- [THE TASK] Please repeat each entry. Match every word exactly.

Dataset entries
= = = = =

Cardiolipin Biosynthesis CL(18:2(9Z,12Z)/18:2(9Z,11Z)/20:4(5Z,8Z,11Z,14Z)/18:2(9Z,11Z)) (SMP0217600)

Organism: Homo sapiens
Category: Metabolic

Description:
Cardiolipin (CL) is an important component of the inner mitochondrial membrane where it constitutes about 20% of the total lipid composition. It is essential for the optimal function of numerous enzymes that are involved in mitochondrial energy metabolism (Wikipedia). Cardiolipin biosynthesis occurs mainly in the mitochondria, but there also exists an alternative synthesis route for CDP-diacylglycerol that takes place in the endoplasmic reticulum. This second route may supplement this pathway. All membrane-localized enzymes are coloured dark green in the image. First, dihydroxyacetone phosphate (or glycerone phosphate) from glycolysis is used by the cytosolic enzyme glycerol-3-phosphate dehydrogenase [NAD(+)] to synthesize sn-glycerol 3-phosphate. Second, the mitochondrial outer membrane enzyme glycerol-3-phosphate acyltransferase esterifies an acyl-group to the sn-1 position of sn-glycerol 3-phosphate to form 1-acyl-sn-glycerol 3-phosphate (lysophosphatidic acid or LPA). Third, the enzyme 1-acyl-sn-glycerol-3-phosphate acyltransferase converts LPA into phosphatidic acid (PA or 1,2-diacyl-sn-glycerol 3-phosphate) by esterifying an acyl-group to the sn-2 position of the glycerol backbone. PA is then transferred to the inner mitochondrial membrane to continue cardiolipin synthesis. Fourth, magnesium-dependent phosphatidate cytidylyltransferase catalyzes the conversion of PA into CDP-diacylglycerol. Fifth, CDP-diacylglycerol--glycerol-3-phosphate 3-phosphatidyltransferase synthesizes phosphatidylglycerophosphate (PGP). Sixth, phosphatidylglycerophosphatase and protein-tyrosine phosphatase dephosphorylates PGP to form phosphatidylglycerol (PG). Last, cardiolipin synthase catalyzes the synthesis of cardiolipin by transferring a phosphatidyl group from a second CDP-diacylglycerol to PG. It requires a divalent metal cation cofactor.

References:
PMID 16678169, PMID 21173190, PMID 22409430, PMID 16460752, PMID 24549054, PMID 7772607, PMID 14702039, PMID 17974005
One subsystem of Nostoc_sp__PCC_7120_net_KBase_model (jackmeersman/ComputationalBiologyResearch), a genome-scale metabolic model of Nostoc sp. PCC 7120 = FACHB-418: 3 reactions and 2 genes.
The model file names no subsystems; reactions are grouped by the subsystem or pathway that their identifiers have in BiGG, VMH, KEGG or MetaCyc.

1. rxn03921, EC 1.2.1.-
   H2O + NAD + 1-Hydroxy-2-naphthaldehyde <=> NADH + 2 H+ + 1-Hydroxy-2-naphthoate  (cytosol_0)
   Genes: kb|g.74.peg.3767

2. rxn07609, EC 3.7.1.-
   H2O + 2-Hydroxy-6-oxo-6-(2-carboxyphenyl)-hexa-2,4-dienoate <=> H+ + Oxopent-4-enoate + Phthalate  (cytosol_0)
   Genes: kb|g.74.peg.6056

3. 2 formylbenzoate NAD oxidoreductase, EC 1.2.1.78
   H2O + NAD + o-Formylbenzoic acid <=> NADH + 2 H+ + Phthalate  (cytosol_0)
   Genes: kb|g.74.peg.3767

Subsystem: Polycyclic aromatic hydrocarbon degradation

= = = = =

- [ANSWER TO THIS PROBLEM]
Cardiolipin Biosynthesis CL(18:2(9Z,12Z)/18:2(9Z,11Z)/20:4(5Z,8Z,11Z,14Z)/18:2(9Z,11Z)) (SMP0217600)

Organism: Homo sapiens
Category: Metabolic

Description:
Cardiolipin (CL) is an important component of the inner mitochondrial membrane where it constitutes about 20% of the total lipid composition. It is essential for the optimal function of numerous enzymes that are involved in mitochondrial energy metabolism (Wikipedia). Cardiolipin biosynthesis occurs mainly in the mitochondria, but there also exists an alternative synthesis route for CDP-diacylglycerol that takes place in the endoplasmic reticulum. This second route may supplement this pathway. All membrane-localized enzymes are coloured dark green in the image. First, dihydroxyacetone phosphate (or glycerone phosphate) from glycolysis is used by the cytosolic enzyme glycerol-3-phosphate dehydrogenase [NAD(+)] to synthesize sn-glycerol 3-phosphate. Second, the mitochondrial outer membrane enzyme glycerol-3-phosphate acyltransferase esterifies an acyl-group to the sn-1 position of sn-glycerol 3-phosphate to form 1-acyl-sn-glycerol 3-phosphate (lysophosphatidic acid or LPA). Third, the enzyme 1-acyl-sn-glycerol-3-phosphate acyltransferase converts LPA into phosphatidic acid (PA or 1,2-diacyl-sn-glycerol 3-phosphate) by esterifying an acyl-group to the sn-2 position of the glycerol backbone. PA is then transferred to the inner mitochondrial membrane to continue cardiolipin synthesis. Fourth, magnesium-dependent phosphatidate cytidylyltransferase catalyzes the conversion of PA into CDP-diacylglycerol. Fifth, CDP-diacylglycerol--glycerol-3-phosphate 3-phosphatidyltransferase synthesizes phosphatidylglycerophosphate (PGP). Sixth, phosphatidylglycerophosphatase and protein-tyrosine phosphatase dephosphorylates PGP to form phosphatidylglycerol (PG). Last, cardiolipin synthase catalyzes the synthesis of cardiolipin by transferring a phosphatidyl group from a second CDP-diacylglycerol to PG. It requires a divalent metal cation cofactor.

References:
PMID 16678169, PMID 21173190, PMID 22409430, PMID 16460752, PMID 24549054, PMID 7772607, PMID 14702039, PMID 17974005
One subsystem of Nostoc_sp__PCC_7120_net_KBase_model (jackmeersman/ComputationalBiologyResearch), a genome-scale metabolic model of Nostoc sp. PCC 7120 = FACHB-418: 3 reactions and 2 genes.
The model file names no subsystems; reactions are grouped by the subsystem or pathway that their identifiers have in BiGG, VMH, KEGG or MetaCyc.

1. rxn03921, EC 1.2.1.-
   H2O + NAD + 1-Hydroxy-2-naphthaldehyde <=> NADH + 2 H+ + 1-Hydroxy-2-naphthoate  (cytosol_0)
   Genes: kb|g.74.peg.3767

2. rxn07609, EC 3.7.1.-
   H2O + 2-Hydroxy-6-oxo-6-(2-carboxyphenyl)-hexa-2,4-dienoate <=> H+ + Oxopent-4-enoate + Phthalate  (cytosol_0)
   Genes: kb|g.74.peg.6056

3. 2 formylbenzoate NAD oxidoreductase, EC 1.2.1.78
   H2O + NAD + o-Formylbenzoic acid <=> NADH + 2 H+ + Phthalate  (cytosol_0)
   Genes: kb|g.74.peg.3767

Subsystem: Polycyclic aromatic hydrocarbon degradation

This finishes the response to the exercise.